In August 1944, Marie-Laure LeBlanc is a blind 16-year-old living in the walled port city of Saint-Malo in Brittany and hoping to escape the effects of Allied bombing. D-Day took place two months earlier, and Cherbourg, Caen and Rennes have already been liberated. She’s taken refuge in this city with her great-uncle Etienne, at first a fairly frightening figure to her. Marie-Laure’s father was a locksmith and craftsman who made scale models of cities that Marie-Laure studied so she could travel around on her own. He also crafted clever and intricate boxes, within which treasures could be hidden. Parallel to the story of Marie-Laure we meet Werner and Jutta Pfennig, a brother and sister, both orphans who have been raised in the Children’s House outside Essen, in Germany. Through flashbacks we learn that Werner had been a curious and bright child who developed an obsession with radio transmitters and receivers, both in their infancies during this period.
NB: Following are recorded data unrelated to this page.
Further reactions
* 3-Hydroxypropionyl-CoA <=> Propenoyl-CoA. 3-Hydroxypropionyl-CoA <=> Propenoyl-CoA + H2O (R03045, EC 4.2.1.17). Catalysed by 3-hydroxyacyl-CoA dehydrogenase / enoyl-CoA hydratase / 3-hydroxybutyryl-CoA epimerase / enoyl-CoA isomerase: fadB.
* Propenoyl-CoA <=> Propanoyl-CoA. Propanoyl-CoA + NADP+ <=> Propenoyl-CoA + NADPH + H+ (R00919, EC 1.3.1.-). Catalysed by acrylyl-CoA reductase (NADPH): LPW13_08410.
* OPC8-CoA <=> trans-2-Enoyl-OPC8-CoA. OPC8-CoA + FAD <=> trans-2-Enoyl-OPC8-CoA + FADH2 (R07888, EC 1.3.3.6). Catalysed by acyl-CoA oxidase: LPW13_12355.
* 3-Oxo-OPC8-CoA <=> OPC6-CoA. OPC6-CoA + Acetyl-CoA <=> CoA + 3-Oxo-OPC8-CoA (R07891, EC 2.3.1.16). Catalysed by acetyl-CoA acyltransferase: LPW13_09240, fadA.
* OPC6-CoA <=> trans-2-Enoyl-OPC6-CoA. OPC6-CoA + FAD <=> trans-2-Enoyl-OPC6-CoA + FADH2 (R07892, EC 1.3.3.6). Catalysed by acyl-CoA oxidase: LPW13_12355.
* 3-Oxo-OPC6-CoA <=> OPC4-CoA. OPC4-CoA + Acetyl-CoA <=> CoA + 3-Oxo-OPC6-CoA (R07895, EC 2.3.1.16). Catalysed by acetyl-CoA acyltransferase: LPW13_09240, fadA.
* OPC4-CoA <=> trans-2-Enoyl-OPC4-CoA. OPC4-CoA + FAD <=> trans-2-Enoyl-OPC4-CoA + FADH2 (R07896, EC 1.3.3.6). Catalysed by acyl-CoA oxidase: LPW13_12355.
* 3-Oxo-OPC4-CoA <=> (+)-7-Isojasmonic acid CoA. (+)-7-Isojasmonic acid CoA + Acetyl-CoA <=> CoA + 3-Oxo-OPC4-CoA (R07899, EC 2.3.1.16). Catalysed by acetyl-CoA acyltransferase: LPW13_09240, fadA.
* 2-Oxoglutarate <=> L-Glutamate. L-Glutamate + NADP+ + H2O <=> 2-Oxoglutarate + Ammonia + NADPH + H+ (R00248, EC 1.4.1.13). Catalysed by glutamate synthase (NADPH) large chain: gltB (LPW13_14715); glutamate synthase (NADPH) small chain: LPW13_14710.
* D-Erythrose 4-phosphate + Glycerone phosphate <=> Sedoheptulose 1,7-bisphosphate. Sedoheptulose 1,7-bisphosphate <=> Glycerone phosphate + D-Erythrose 4-phosphate (R01829, EC 4.1.2.13). Catalysed by fructose-bisphosphate aldolase, class II: fba.
* 5'-Methylthioadenosine <=> S-Methyl-5-thio-D-ribose 1-phosphate. 5'-Methylthioadenosine + Orthophosphate <=> Adenine + S-Methyl-5-thio-D-ribose 1-phosphate (R01402, EC 2.4.2.28). Catalysed by purine-nucleoside/S-methyl-5'-thioadenosine phosphorylase / adenosine deaminase: pgeF.
* trans-Anhydromevalonate 5-phosphate <=> Isopentenyl phosphate. trans-Anhydromevalonate 5-phosphate <=> Isopentenyl phosphate + CO2 (R12895, EC 4.1.1.126). Catalysed by flavin prenyltransferase: LPW13_10505.
* 5-Oxopentanoate <=> Glutarate. 5-Oxopentanoate + NAD+ + H2O <=> Glutarate + NADH + H+ (R02401, EC 1.2.1.20). Catalysed by succinate-semialdehyde dehydrogenase / glutarate-semialdehyde dehydrogenase: LPW13_03145, LPW13_17370.
* Glutarate <=> Glutaryl-CoA. Glutarate + Succinyl-CoA <=> Glutaryl-CoA + Succinate (R13035, EC 2.8.3.-). Catalysed by glutaryl-CoA transferase: LPW13_06510.
* Glutaryl-CoA <=> Crotonoyl-CoA. Glutaryl-CoA + Electron-transferring flavoprotein <=> Crotonoyl-CoA + Reduced electron-transferring flavoprotein + CO2 (R02488, EC 1.3.8.6). Catalysed by glutaryl-CoA dehydrogenase: LPW13_06460.
* 1,4-Dihydroxy-2-naphthoyl-CoA <=> 1,4-Dihydroxy-2-naphthoate. 1,4-Dihydroxy-2-naphthoyl-CoA + H2O <=> 1,4-Dihydroxy-2-naphthoate + CoA (R07262, EC 3.1.2.28). Catalysed by 1,4-dihydroxy-2-naphthoyl-CoA hydrolase: LPW13_12520.
* L-Lysine <=> D-Lysine (R00460, EC 5.1.1.10). Catalysed by amino-acid racemase: LPW13_13755.
Pathway: Chloroalkane and chloroalkene degradation - Streptococcus mutans UA159 (serotype c)
KEGG pathway smu00625
Organism: Streptococcus mutans UA159 (serotype c) (Prokaryotes > Bacteria > Bacilli > Streptococcus)
Class: Metabolism > Xenobiotics biodegradation and metabolism

Reactions:
  trans-3-Chloro-2-propene-1-ol => trans-3-Chloroallyl aldehyde. trans-3-Chloro-2-propene-1-ol + NAD+ <=> trans-3-Chloroallyl aldehyde + NADH + H+ (R05233, EC 1.1.1.1). Catalysed by S-(hydroxymethyl)glutathione dehydrogenase / alcohol dehydrogenase: adh (SMU_119); acetaldehyde dehydrogenase / alcohol dehydrogenase: adhE (SMU_148).
  cis-3-Chloro-2-propene-1-ol => cis-3-Chloroallyl aldehyde. cis-3-Chloro-2-propene-1-ol + NAD+ <=> cis-3-Chloroallyl aldehyde + NADH + H+ (R05234, EC 1.1.1.1). Catalysed by S-(hydroxymethyl)glutathione dehydrogenase / alcohol dehydrogenase: adh; acetaldehyde dehydrogenase / alcohol dehydrogenase: adhE.
Sulfur cycle - Aquihabitans sp. G128
KEGG pathway aqz01320
Organism: Aquihabitans sp. G128 (Prokaryotes > Bacteria > Actinomycetota > Aquihabitans)
Class: Pathway map

Assimilatory sulfate reduction, sulfate => H2S (module M00176, partly present)
1) Sulfate => Adenylyl sulfate. ATP + Sulfate <=> Diphosphate + Adenylyl sulfate (R00529, EC 2.7.7.4). Catalysed by sulfate adenylyltransferase subunit 1: cysN (KSP35_01295).
2) Adenylyl sulfate => 3'-Phosphoadenylyl sulfate. ATP + Adenylyl sulfate <=> ADP + 3'-Phosphoadenylyl sulfate (R00509, EC 2.7.1.25). Catalysed by adenylylsulfate kinase: cysC (KSP35_01300).
3) 3'-Phosphoadenylyl sulfate => Sulfite. Thioredoxin + 3'-Phosphoadenylyl sulfate <=> Thioredoxin disulfide + Sulfite + Adenosine 3',5'-bisphosphate (R02021, EC 1.8.4.8). Catalysed by phosphoadenosine phosphosulfate reductase: KSP35_07825.
4) Sulfite => Hydrogen sulfide. Hydrogen sulfide + 6 Oxidized ferredoxin + 3 H2O <=> Sulfite + 6 Reduced ferredoxin + 6 H+ (R00859, EC 1.8.7.1). Catalysed by sulfite reductase (ferredoxin): KSP35_07820.
Degradation of aromatic compounds - Shewanella oncorhynchi
KEGG pathway sog01220
Organism: Shewanella oncorhynchi (Prokaryotes > Bacteria > other Gammaproteobacteria > Shewanella)
Class: Pathway map

Microorganisms are known to be capable of degrading diverse chemical substances including man-made chemicals in the environment that are mostly aromatic compounds. This diagram illustrates combination patterns of reaction modules for biodegradation of aromatic compounds, consisting of three main types of ring dihydroxylation modules, followed by meta- or ortho-cleavage modules, together with an optional preprocessing module for converting methyl group to carboxyl group on the aromatic ring.

## Reactions
  Acetaldehyde => Acetyl-CoA. Acetaldehyde + CoA + NAD+ <=> Acetyl-CoA + NADH + H+ (R00228, EC 1.2.1.10). Catalysed by acetaldehyde dehydrogenase / alcohol dehydrogenase: adhE (RA178_12585).
  2-Carboxy-2,5-dihydro-5-oxofuran-2-acetate => 2-Oxo-2,3-dihydrofuran-5-acetate. 2-Carboxy-2,5-dihydro-5-oxofuran-2-acetate <=> 2-Oxo-2,3-dihydrofuran-5-acetate + CO2 (R03470, EC 4.1.1.44). Catalysed by 4-carboxymuconolactone decarboxylase: RA178_00460, RA178_03205.
  Phenol => 4-Hydroxybenzoate. 4-Hydroxybenzoate <=> Phenol + CO2 (R01238, EC 4.1.1.61). Catalysed by flavin prenyltransferase: RA178_18115.
  1-Hydroxymethylnaphthalene => 1-Naphthaldehyde. 1-Hydroxymethylnaphthalene + NAD+ <=> 1-Naphthaldehyde + NADH + H+ (R06917, EC 1.1.1.1). Catalysed by S-(hydroxymethyl)glutathione dehydrogenase / alcohol dehydrogenase: RA178_10780; acetaldehyde dehydrogenase / alcohol dehydrogenase: adhE; alcohol dehydrogenase: yiaY (RA178_15815).
  (2-Naphthyl)methanol => 2-Naphthaldehyde. (2-Naphthyl)methanol + NAD+ <=> 2-Naphthaldehyde + NADH + H+ (R06927, EC 1.1.1.1). Catalysed by S-(hydroxymethyl)glutathione dehydrogenase / alcohol dehydrogenase: RA178_10780; acetaldehyde dehydrogenase / alcohol dehydrogenase: adhE; alcohol dehydrogenase: yiaY.
231. Glycolate oxidase (rxn08656_c0)
   Glycolate + Menaquinone 8 → Glyoxalate + Menaquinol 8  (cytosol)
   Genes: SFV74105.1
170. lactate oxidation (rxn08792_c), EC 1.1.2.3
   L-Lactate + Ubiquinone-8 => Pyruvate + Ubiquinol-8  (cytosol)
   Genes: 375175_._23_._peg_._1603 or 375175_._23_._peg_._635 or 375175_._23_._peg_._935

171. 2-Acetolactate pyruvate-lyase (carboxylating) (rxn02185_c), EC 2.2.1.6
   TPP + ALCTT <=> Pyruvate + 2-Hydroxyethyl-ThPP  (cytosol)
   Genes: (375175_._23_._peg_._641 and 375175_._23_._peg_._642) or 375175_._23_._peg_._2231

172. (S)-2-Aceto-2-hydroxybutanoate pyruvate-lyase (carboxylating) (rxn03194_c), EC 2.2.1.6
   2-Oxobutyrate + 2-Hydroxyethyl-ThPP <=> TPP + 2-Aceto-2-hydroxybutanoate  (cytosol)
   Genes: 375175_._23_._peg_._641 and 375175_._23_._peg_._642

173. Biuret amidohydrolase (rxn03848_c), EC 3.5.1.84
   H2O + H+ + Biuret <=> CO2 + NH3 + Urea  (cytosol)
   Genes: 375175_._23_._peg_._1398

174. isopentadecanoyl-lipoteichoic acid synthesis (n=24), unlinked, D-alanine substituted (rxn10322_c)
   24 ATP + 24 D-Alanine + Isopentadecanoyllipoteichoic acid (n=24), linked, unsubstituted => 24 PPi + 24 AMP + 48 H+ + Isopentadecanoyllipoteichoic acid (n=24), linked, D-alanine substituted  (cytosol)
   Genes: 375175_._23_._peg_._735

175. 14-methyl-trans-pentadec-2-enoyl-ACP:NAD+ oxidoreductase (A-specific) (rxn05450_c), EC 1.3.1.0
   NADH + H+ + 14-methyl-trans-pentadec-2-enoyl-ACP => NAD + 14-methyl-pentadecanoyl-ACP  (cytosol)
   Genes: 375175_._23_._peg_._2637

176. Undecaprenyl-diphospho-N-acetylmuramoyl-(N-acetylglucosamine)- (rxn03406_c), EC 6.3.1.2
   ATP + NH3 + Undecaprenyl-diphospho-N-acetylmuramoyl-(N-acetylglucosamine)-L-alanyl-D-glutamyl-L-lysyl-D-alanyl-D-alanine => ADP + Phosphate + H+ + Undecaprenyl-diphospho-N-acetylmuramoyl-(N-acetylglucosamine)-L-alanyl-D-glutaminyl-L-lysyl-D-alanyl-D-alanine  (cytosol)
   Genes: 375175_._23_._peg_._1810

177. 10-methyl-trans-undec-2-enoyl-ACP:NAD+ oxidoreductase (A-specific) (rxn05448_c), EC 1.3.1.0
   NADH + H+ + 10-methyl-trans-undec-2-enoyl-ACP => NAD + 10-methyl-undecanoyl-ACP  (cytosol)
   Genes: 375175_._23_._peg_._2637

178. 10-methyl-undecanoyl-ACP:malonyl-[acyl-carrier-protein] C-acyltransferase (decarboxylating) (rxn05425_c), EC 2.3.1.0
   Malonyl-acyl-carrierprotein- + 10-methyl-undecanoyl-ACP => CO2 + ACP + 12-methyl-3-oxo-tridecanoyl-ACP  (cytosol)
   Genes: (375175_._23_._peg_._2166 or 375175_._23_._peg_._2647) and 375175_._23_._peg_._2643

179. 6-methyl-trans-hept-2-enoyl-ACP:NAD+ oxidoreductase (A-specific) (rxn05446_c), EC 1.3.1.0
   NADH + H+ + 6-methyl-trans-hept-2-enoyl-ACP => NAD + 6-methyl-heptanoyl-ACP  (cytosol)
   Genes: 375175_._23_._peg_._2637

180. 6-methyl-heptanoyl-ACP:malonyl-[acyl-carrier-protein] C-acyltransferase (decarboxylating) (rxn05417_c), EC 2.3.1.0
   Malonyl-acyl-carrierprotein- + 6-methyl-heptanoyl-ACP => CO2 + ACP + 8-methyl-3-oxo-nonanoyl-ACP  (cytosol)
   Genes: (375175_._23_._peg_._2166 or 375175_._23_._peg_._2647) and 375175_._23_._peg_._2643

181. guanylate kinase (GMP:dATP) (rxn09562_c)
   H+ + dATP + GMP <=> GDP + dADP  (cytosol)
   Genes: 375175_._23_._peg_._1473

182. rxn03282 (rxn03282_c), EC 1.1.1.1
   NAD + 5beta-Cholestane-3alpha,7alpha,26-triol <=> NADH + H+ + 3alpha,7alpha-Dihydroxy-5beta-cholestan-26-al  (cytosol)
   Genes: 375175_._23_._peg_._1508 or 375175_._23_._peg_._1982 or 375175_._23_._peg_._2253

183. RNA transcription (rxn13784_c)
   => RNA transcription  (cytosol)
   Genes: 375175_._23_._peg_._1491 and 375175_._23_._peg_._1716 and 375175_._23_._peg_._1784 and 375175_._23_._peg_._2185 and 375175_._23_._peg_._2217 and 375175_._23_._peg_._2218 and 375175_._23_._peg_._340 and 375175_._23_._peg_._341 and 375175_._23_._peg_._365

184. 3-Phospho-D-erythronate hydro-lyase (rxn02936_c), EC 4.2.1.11
   3-Phospho-D-erythronate <=> H2O + Phosphoenol-4-deoxy-3-tetrulosonate  (cytosol)
   Genes: 375175_._23_._peg_._34

185. N-Methylhexanamide amidohydrolase (rxn02584_c), EC 3.5.1.39
   H2O + N-Methylhexanamide <=> Methanamine + Hexanoate  (cytosol)
   Genes: 375175_._23_._peg_._1152

186. CDP-diacylglycerol synthetase (n-C12:0) (rxn08306_c), EC 2.7.7.41
   CTP + 1,2-didodecanoyl-sn-glycerol 3-phosphate <=> PPi + H+ + CDP-1,2-didodecanoylglycerol  (cytosol)
   Genes: 375175_._23_._peg_._1789

187. alpha-D-Hexose 1-phosphate 1,6-phosphomutase (rxn02379_c), EC 5.4.2.2
   alpha-D-Hexose 1-phosphate <=> alpha-D-Hexose 6-phosphate  (cytosol)
   Genes: 375175_._23_._peg_._416

188. Acetyl-CoA:maltose O-acetyltransferase (rxn01133_c), EC 2.3.1.79
   Acetyl-CoA + Maltose => CoA + Acetyl-maltose  (cytosol)
   Genes: 375175_._23_._peg_._1505 or 375175_._23_._peg_._2440

189. isotetradecanoyl-lipoteichoic acid synthesis (n=24), unlinked, D-alanine substituted (rxn10321_c)
   24 ATP + 24 D-Alanine + Isotetradecanoyllipoteichoic acid (n=24), linked, unsubstituted => 24 PPi + 24 AMP + 48 H+ + Isotetradecanoyllipoteichoic acid (n=24), linked, D-alanine substituted  (cytosol)
   Genes: 375175_._23_._peg_._735

190. aminopeptidase (rxn12643_c), EC 3.4.13.18
   H2O + Ala-Leu => L-Alanine + L-Leucine  (cytosol)
   Genes: (375175_._23_._peg_._121 or 375175_._23_._peg_._887) or (375175_._23_._peg_._1460 or 375175_._23_._peg_._201)

191. Secondary_alcohol:NAD+ oxidoreductase (rxn05872_c), EC 1.1.1.1
   NAD + Secondary alcohol <=> NADH + H+ + Ketone  (cytosol)
   Genes: 375175_._23_._peg_._1508 or 375175_._23_._peg_._1982 or 375175_._23_._peg_._2253

192. myristoyl-lipoteichoic acid synthesis (n=24), linked, glucose substituted (rxn10299_c), EC 2.4.1.52
   24 UDP-glucose + Myristoyllipoteichoic acid (n=24), linked, unsubstituted <=> 24 UDP + Myristoyllipoteichoic acid (n=24), linked, glucose substituted  (cytosol)
   Genes: 375175_._23_._peg_._2497 or 375175_._23_._peg_._2498 or 375175_._23_._peg_._895 or 375175_._23_._peg_._896

193. FACOAL170(anteiso) (rxn05251_c), EC 6.2.1.3
   ATP + CoA + fa12 => PPi + AMP + fa12coa  (cytosol)
   Genes: 375175_._23_._peg_._43

194. Protein biosynthesis (rxn13782_c)
   => Protein biosynthesis  (cytosol)
   Genes: (375175_._23_._peg_._1062 or 375175_._23_._peg_._2197) and 375175_._23_._peg_._1003 and 375175_._23_._peg_._1004 and 375175_._23_._peg_._1005 and 375175_._23_._peg_._1340 and 375175_._23_._peg_._1345 and 375175_._23_._peg_._1380 and 375175_._23_._peg_._1417 and 375175_._23_._peg_._1418 and 375175_._23_._peg_._1457 and 375175_._23_._peg_._1459 and 375175_._23_._peg_._1477 and 375175_._23_._peg_._1484 and 375175_._23_._peg_._1510 and 375175_._23_._peg_._1515 and 375175_._23_._peg_._1637 and 375175_._23_._peg_._1718 and 375175_._23_._peg_._1719 and 375175_._23_._peg_._1726 and 375175_._23_._peg_._1739 and 375175_._23_._peg_._1740 and 375175_._23_._peg_._1794 and 375175_._23_._peg_._1822 and 375175_._23_._peg_._1836 and 375175_._23_._peg_._1837 and 375175_._23_._peg_._1846 and 375175_._23_._peg_._1858 and 375175_._23_._peg_._1859 and 375175_._23_._peg_._1861 and 375175_._23_._peg_._1890 and 375175_._23_._peg_._1896 and 375175_._23_._peg_._1975 and 375175_._23_._peg_._2133 and 375175_._23_._peg_._2134 and 375175_._23_._peg_._2149 and 375175_._23_._peg_._2150 and 375175_._23_._peg_._2173 and 375175_._23_._peg_._2174 and 375175_._23_._peg_._2184 and 375175_._23_._peg_._2186 and 375175_._23_._peg_._2187 and 375175_._23_._peg_._2191 and 375175_._23_._peg_._2192 and 375175_._23_._peg_._2193 and 375175_._23_._peg_._2194 and 375175_._23_._peg_._2195 and 375175_._23_._peg_._2196 and 375175_._23_._peg_._2198 and 375175_._23_._peg_._2199 and 375175_._23_._peg_._2200 and 375175_._23_._peg_._2201 and 375175_._23_._peg_._2202 and 375175_._23_._peg_._2203 and 375175_._23_._peg_._2204 and 375175_._23_._peg_._2205 and 375175_._23_._peg_._2206 and 375175_._23_._peg_._2207 and 375175_._23_._peg_._2208 and 375175_._23_._peg_._2209 and 375175_._23_._peg_._2210 and 375175_._23_._peg_._2211 and 375175_._23_._peg_._2214 and 375175_._23_._peg_._2215 and 375175_._23_._peg_._2317 and 375175_._23_._peg_._2338 and 375175_._23_._peg_._353 and 375175_._23_._peg_._355 and 375175_._23_._peg_._357 and 375175_._23_._peg_._364 and 375175_._23_._peg_._659 and 375175_._23_._peg_._678 and 375175_._23_._peg_._903 and 375175_._23_._peg_._942 and 375175_._23_._peg_._948

195. D-Mannitol-1-phosphate:NAD+ 5-oxidoreductase (rxn00546_c), EC 1.1.1.17
   NAD + D-mannitol-1-phosphate <=> NADH + H+ + D-fructose-6-phosphate  (cytosol)
   Genes: 375175_._23_._peg_._775 or 375175_._23_._peg_._775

Eventually, Werner goes to a select technical school and then, at 18, into the Wehrmacht, where his technical aptitudes are recognized and he’s put on a team trying to track down illegal radio transmissions. Etienne and Marie-Laure are responsible for some of these transmissions, but Werner is intrigued since what she’s broadcasting is innocent—she shares her passion for Jules Verne by reading aloud 20,000 Leagues Under the Sea. A further subplot involves Marie-Laure’s father’s having hidden a valuable diamond, one being tracked down by Reinhold von Rumpel, a relentless German sergeant-major.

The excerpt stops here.